Soren Blau e Luis Fondebriderr trabalham neste projecto com financiamento da Cooperação Australiana (AusAid) e na base de um memorando de entendimento assinado com o governo de Timor-Leste.

“Isto não é chegar a um sítio e cavar um buraco. A nossa abordagem é diferente”, nota Luis Fondebrider.

O trabalho de Soren Blau e Luis Fondebrider foi explicado e articulado em contacto com cerca de 60 famílias de vítimas do massacre de Santa Cruz.

A mediação com os especialistas foi feita por Gregório Saldanha, um dos organizadores da manifestação de estudantes que foi reprimida no massacre, e de Jacinto Alves, membro de duas das comissões criadas para investigar a violência dos 24 anos de ocupação e de 1999.

“Antes de escavar é preciso conhecer os familiares e as comunidades (das vítimas) e tentar incorporar os rituais e processos religiosos no trabalho”, contou Luis Fondebrider.

A falta de resultados da equipa forense em Tíbar provocou a insistência das famílias na continuação do projecto.

“As famílias com quem trabalhamos não ficaram necessariamente satisfeitas com a nossa resposta e usaram os seus meios espirituais para tentar encontar o local” das valas-comuns, conta Soren Blau.

“Isso conduziu-nos a escavar em vários outros locais em Tíbar, que é uma área muito grande”.
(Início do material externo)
PHAs Metabolism in Tistlia consotensis USBA 355
Subsystem of EMBL GEMs Tistlia consotensis USBA 355, a genome-scale metabolic model of Tistlia consotensis USBA 355. It holds 16 reactions and 2 genes.
The model file names no subsystems; reactions are grouped by the subsystem or pathway that their identifiers have in BiGG, VMH, KEGG or MetaCyc.

1. 3 Hydroxyacyl ACPCoA Transacylase (3HAACOAT60)
   (R)-3-Hydroxyhexanoyl-[acyl-carrier protein] + CoA <=> Acyl carrier protein + (R)-Hydroxyhexanoyl-CoA  (cytosol)

2. PHAPC60
   (R)-Hydroxyhexanoyl-CoA + Medium-chain length Polyhydroxyalkanoate growing. => CoA + C6:0-Medium-chain length Polyhydroxyalkanoate  (cytosol)
   Genes: WP_085122734.1

3. DPHAPC60
   CoA + C6:0-Medium-chain length Polyhydroxyalkanoate => (R)-Hydroxyhexanoyl-CoA + Medium-chain length Polyhydroxyalkanoate growing.  (cytosol)

4. 3R  3 Hydroxyacyl CoANADP oxidoreductase (RHACOAR60), EC 1.1.1.36
   3-Oxohexanoyl-CoA + H+ + NADPH <=> NADP+ + (R)-Hydroxyhexanoyl-CoA  (cytosol)
   Genes: WP_085120789.1

5. PHAPC100
   (R)-Hydroxydecanoyl-CoA + Medium-chain length Polyhydroxyalkanoate growing. => CoA + C10:0-Medium-chain length Polyhydroxyalkanoate.  (cytosol)
   Genes: WP_085122734.1

6. DPHAPC100
   CoA + C10:0-Medium-chain length Polyhydroxyalkanoate. => (R)-Hydroxydecanoyl-CoA + Medium-chain length Polyhydroxyalkanoate growing.  (cytosol)

7. PHAPC120
   (R)-3-Hydroxydodecanoyl-CoA + Medium-chain length Polyhydroxyalkanoate growing. => CoA + C12:0-Medium-chain length Polyhydroxyalkanoate.  (cytosol)
   Genes: WP_085122734.1

8. DPHAPC120
   CoA + C12:0-Medium-chain length Polyhydroxyalkanoate. => (R)-3-Hydroxydodecanoyl-CoA + Medium-chain length Polyhydroxyalkanoate growing.  (cytosol)

9. PHAPC121
   (R)-Hydroxydodecanoyl-5-en-CoA + Medium-chain length Polyhydroxyalkanoate growing. => CoA + C12:1-Medium-chain length Polyhydroxyalkanoate.  (cytosol)
   Genes: WP_085122734.1

10. DPHAPC121
   CoA + C12:1-Medium-chain length Polyhydroxyalkanoate. => (R)-Hydroxydodecanoyl-5-en-CoA + Medium-chain length Polyhydroxyalkanoate growing.  (cytosol)

11. PHAPC140
   (R)-3-hydroxytetradecanoyl-coa + Medium-chain length Polyhydroxyalkanoate growing. => CoA + C14:0-Medium-chain length Polyhydroxyalkanoate.  (cytosol)
   Genes: WP_085122734.1

12. DPHAPC140
   CoA + C14:0-Medium-chain length Polyhydroxyalkanoate. => (R)-3-hydroxytetradecanoyl-coa + Medium-chain length Polyhydroxyalkanoate growing.  (cytosol)

13. PHAPC141
   (R)-3-hydroxy-cis-myristol-7-eoyl-CoA + Medium-chain length Polyhydroxyalkanoate growing. => CoA + C14:1-Medium-chain length Polyhydroxyalkanoate.  (cytosol)
   Genes: WP_085122734.1

14. DPHAPC141
   CoA + C14:1-Medium-chain length Polyhydroxyalkanoate. => (R)-3-hydroxy-cis-myristol-7-eoyl-CoA + Medium-chain length Polyhydroxyalkanoate growing.  (cytosol)

15. PHAPC80
   (R)-Hydroxyoctanoyl-CoA + Medium-chain length Polyhydroxyalkanoate growing. => CoA + C8:0-Medium-chain length Polyhydroxyalkanoate.  (cytosol)
   Genes: WP_085122734.1

16. DPHAPC80
   CoA + C8:0-Medium-chain length Polyhydroxyalkanoate. => (R)-Hydroxyoctanoyl-CoA + Medium-chain length Polyhydroxyalkanoate growing.  (cytosol)
Thymidylate biosynthesis in Lentisphaeria bacterium

Genome GCA_022009855.1 (Other_Bacteria); 3 of 7 orthologous groups present.

- Dut, dUTP pyrophosphatase (dUTPase) (COG0756; EC 3.6.1.23): L6W00_21820 (UKI30550.1, 147 aa)
- ThyX, Thymidylate synthase, FAD-dependent (COG1351; EC 2.1.1.148): L6W00_05540 (UKI32980.1, 231 aa)
- Tmk, Thymidylate kinase (COG0125; EC 2.7.4.9): L6W00_11700 (UKI33994.1, 218 aa)
Not found in this genome: NrdD (COG1328), Dcd (COG0717), Dut2 (COG4508), ThyA (COG0207)
# Protein biosynthesis > ribosome biogenesis > small ribosomal subunit (SSU) > SSU proteome > component RPS3a

Organism: Coffea canephora
Source: MapMan bin assignment (PLAZA 5.0)

Genes assigned to this bin (2):
- Cc04_g09370
- Cc03_g04150

Identifier: 17.1.3.1.4
Parent terms: is a Protein biosynthesis > ribosome biogenesis > small ribosomal subunit (SSU) > SSU proteome
Organism: Lupinus albus
Source: MapMan bin assignment (PLAZA 5.0)

Genes assigned to this bin (1):
- Lalb_Chr25g0283441

MapMan bin: Coenzyme metabolism > tetrapyrrol biosynthesis > siroheme biosynthesis > uroporphyrinogen III methyltransferase
Identifier: 7.12.3.1
Parent terms: is a Coenzyme metabolism > tetrapyrrol biosynthesis > siroheme biosynthesis
XMP biosynthesis via salvage pathway in Paenibacillus popilliae ATCC 14706

Class: Purine metabolism. Proteins placed by automatic annotation (unreviewed entries).

Sub-pathway: XMP from xanthine
Step 1 of 1: xanthine phosphoribosyltransferase (EC 2.4.2.22). Genes: xpt (PPOP_2600, M9M6P8)
  XMP + diphosphate = xanthine + 5-phospho-alpha-D-ribose 1-diphosphate [RHEA:10800]
XMP biosynthesis via salvage pathway in Clostridium chauvoei JF4335

Class: Purine metabolism. Proteins placed by automatic annotation (unreviewed entries).

Sub-pathway: XMP from xanthine
Step 1 of 1: xanthine phosphoribosyltransferase (EC 2.4.2.22). Genes: xpt (CCH01_01260, S6ENQ4)
  XMP + diphosphate = xanthine + 5-phospho-alpha-D-ribose 1-diphosphate [RHEA:10800]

As escavações continuaram a não produzir resultados.

“Passaram 17 anos do massacre. Há muita frustração (das famílias) e diferenças de aproximação entre ciência e espiritualidade”, acrescenta o seu colega argentino.

“Não é fácil explicar os conceitos científicos. A resposta era, por vezes, dizerem-nos que não tínhamos escavado suficientemente fundo”, recorda Soren Blau.
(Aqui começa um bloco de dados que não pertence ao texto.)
# Pantothenate and CoA biosynthesis - Agrobacterium tumefaciens H13-3
KEGG pathway agr00770
Organism: Agrobacterium tumefaciens H13-3 (Prokaryotes > Bacteria > Alphaproteobacteria > Agrobacterium)
Class: Metabolism > Metabolism of cofactors and vitamins

## Coenzyme A biosynthesis, pantothenate => CoA (module M00120, complete in this genome)
1. Pantothenate => D-4'-Phosphopantothenate. ATP + Pantothenate <=> ADP + D-4'-Phosphopantothenate (R03018, EC 2.7.1.33). Catalysed by type I pantothenate kinase: panK (AGROH133_02847).
2. D-4'-Phosphopantothenate => (R)-4'-Phosphopantothenoyl-L-cysteine. CTP + D-4'-Phosphopantothenate + L-Cysteine <=> CMP + Diphosphate + (R)-4'-Phosphopantothenoyl-L-cysteine (R04231, EC 6.3.2.5). Catalysed by phosphopantothenoylcysteine decarboxylase / phosphopantothenate---cysteine ligase: dfp (AGROH133_03473).
3. (R)-4'-Phosphopantothenoyl-L-cysteine => Pantetheine 4'-phosphate. (R)-4'-Phosphopantothenoyl-L-cysteine <=> Pantetheine 4'-phosphate + CO2 (R03269, EC 4.1.1.36). Catalysed by phosphopantothenoylcysteine decarboxylase / phosphopantothenate---cysteine ligase: dfp.
4. Pantetheine 4'-phosphate <=> Dephospho-CoA. ATP + Pantetheine 4'-phosphate <=> Diphosphate + Dephospho-CoA (R03035, EC 2.7.7.3). Catalysed by pantetheine-phosphate adenylyltransferase: coaD (AGROH133_06560).
5. Dephospho-CoA => CoA. ATP + Dephospho-CoA <=> ADP + CoA (R00130, EC 2.7.1.24). Catalysed by dephospho-CoA kinase: coaE (AGROH133_02805).

## Pantothenate biosynthesis, valine/L-aspartate => pantothenate (module M00119, partly present)
1. L-Valine <=> 3-Methyl-2-oxobutanoic acid. L-Valine + 2-Oxoglutarate <=> 3-Methyl-2-oxobutanoic acid + L-Glutamate (R01214, EC 2.6.1.42). Catalysed by branched-chain amino acid aminotransferase: ilvE (AGROH133_04626).
2. 3-Methyl-2-oxobutanoic acid => 2-Dehydropantoate. 5,10-Methylenetetrahydrofolate + 3-Methyl-2-oxobutanoic acid + H2O <=> Tetrahydrofolate + 2-Dehydropantoate (R01226, EC 2.1.2.11). Catalysed by 3-methyl-2-oxobutanoate hydroxymethyltransferase: AGROH133_11619.
3. 2-Dehydropantoate <=> (R)-Pantoate. (R)-Pantoate + NADP+ <=> 2-Dehydropantoate + NADPH + H+ (R02472, EC 1.1.1.169). Catalysed by 2-dehydropantoate 2-reductase: AGROH133_12641.
4. New starting compound: L-Aspartate => beta-Alanine. Reaction R00489. No gene of this genome is placed on this step.
5. (R)-Pantoate + beta-Alanine => Pantothenate. ATP + (R)-Pantoate + beta-Alanine <=> AMP + Diphosphate + Pantothenate (R02473, EC 6.3.2.1). Catalysed by pantoate--beta-alanine ligase: AGROH133_11618.

## Further reactions
3-Aminopropanal => beta-Alanine. 3-Aminopropanal + NAD+ + H2O <=> beta-Alanine + NADH + H+ (R00904, EC 1.2.1.3). Catalysed by aldehyde dehydrogenase (NAD+): AGROH133_11457, AGROH133_13232, AGROH133_15101, AGROH133_15138.
Pantetheine 4'-phosphate <=> Dephospho-CoA. Dephospho-CoA + H2O <=> Pantetheine 4'-phosphate + AMP (R03036, EC 3.6.1.9). Catalysed by nucleoside triphosphate diphosphatase: mazG (AGROH133_05963).
CoA + Apo-[acyl-carrier protein] => Acyl-carrier protein + Adenosine 3',5'-bisphosphate. CoA + Apo-[acyl-carrier protein] <=> Adenosine 3',5'-bisphosphate + Acyl-carrier protein (R01625, EC 2.7.8.7). Catalysed by holo-[acyl-carrier protein] synthase: acpS (AGROH133_05025).
Pyruvate => (S)-2-Acetolactate. (S)-2-Acetolactate + CO2 <=> 2 Pyruvate (R00226, EC 2.2.1.6). Catalysed by acetolactate synthase I/II/III large subunit: ilvI (AGROH133_07296), ilvG (AGROH133_07491), AGROH133_14698; acetolactate synthase I/III small subunit: ilvH (AGROH133_07295).
(S)-2-Acetolactate => (R)-2,3-Dihydroxy-3-methylbutanoate. (R)-2,3-Dihydroxy-3-methylbutanoate + NADP+ <=> (S)-2-Acetolactate + NADPH + H+ (R04439, EC 1.1.1.86). Catalysed by ketol-acid reductoisomerase: ilvC (AGROH133_07255).
(R)-2,3-Dihydroxy-3-methylbutanoate => 3-Methyl-2-oxobutanoic acid. (R)-2,3-Dihydroxy-3-methylbutanoate <=> 3-Methyl-2-oxobutanoic acid + H2O (R04441, EC 4.2.1.9). Catalysed by dihydroxy-acid dehydratase: ilvD (AGROH133_07098).
5,6-Dihydrouracil => 3-Ureidopropionate. 5,6-Dihydrouracil + H2O <=> 3-Ureidopropionate (R02269, EC 3.5.2.2). Catalysed by dihydropyrimidinase: dht (AGROH133_08153).
3-Ureidopropionate => beta-Alanine. 3-Ureidopropionate + H2O <=> beta-Alanine + CO2 + Ammonia (R00905, EC 3.5.1.6). Catalysed by beta-ureidopropionase / N-carbamoyl-L-amino-acid hydrolase: amaB (AGROH133_08152), AGROH133_13315, AGROH133_15235.
Pantetheine => Pantetheine 4'-phosphate. ATP + Pantetheine <=> ADP + Pantetheine 4'-phosphate (R02971, EC 2.7.1.33). Catalysed by type I pantothenate kinase: panK.
N-((R)-Pantothenoyl)-L-cysteine => (R)-4'-Phosphopantothenoyl-L-cysteine. ATP + N-((R)-Pantothenoyl)-L-cysteine <=> ADP + (R)-4'-Phosphopantothenoyl-L-cysteine (R04391, EC 2.7.1.33). Catalysed by type I pantothenate kinase: panK.

## Modules complete in this genome
Valine/isoleucine biosynthesis, pyruvate => valine / 2-oxobutanoate => isoleucine (M00019)
Coenzyme A biosynthesis, pantothenate => CoA (M00120)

Luis Fondebrider integrou a equipa que, em 1997, descobriu na Bolívia os restos mortais do argentino-cubano Ernesto “Che” Guevara, o líder mítico da Revolução Cubana.

Essa descoberta aconteceu “ao fim de dois anos e meio de escavações”, sublinha o especialista argentino.

“Às vezes demora-se muito tempo. Não podemos abordar as escavações com um prazo fechado”, adianta o responsável da EAAF, que tem experiência da América Latina, Balcões e África (incluindo Angola).

“É um projecto de longo-prazo. O problema é que não temos uma equipa em permanência no terreno para recolher informação. Estamos a tentar criar essa equipa com pessoas daqui, para recolher provas, avaliar e decidir” onde escavar a seguir, afirmou o antropólogo argentino.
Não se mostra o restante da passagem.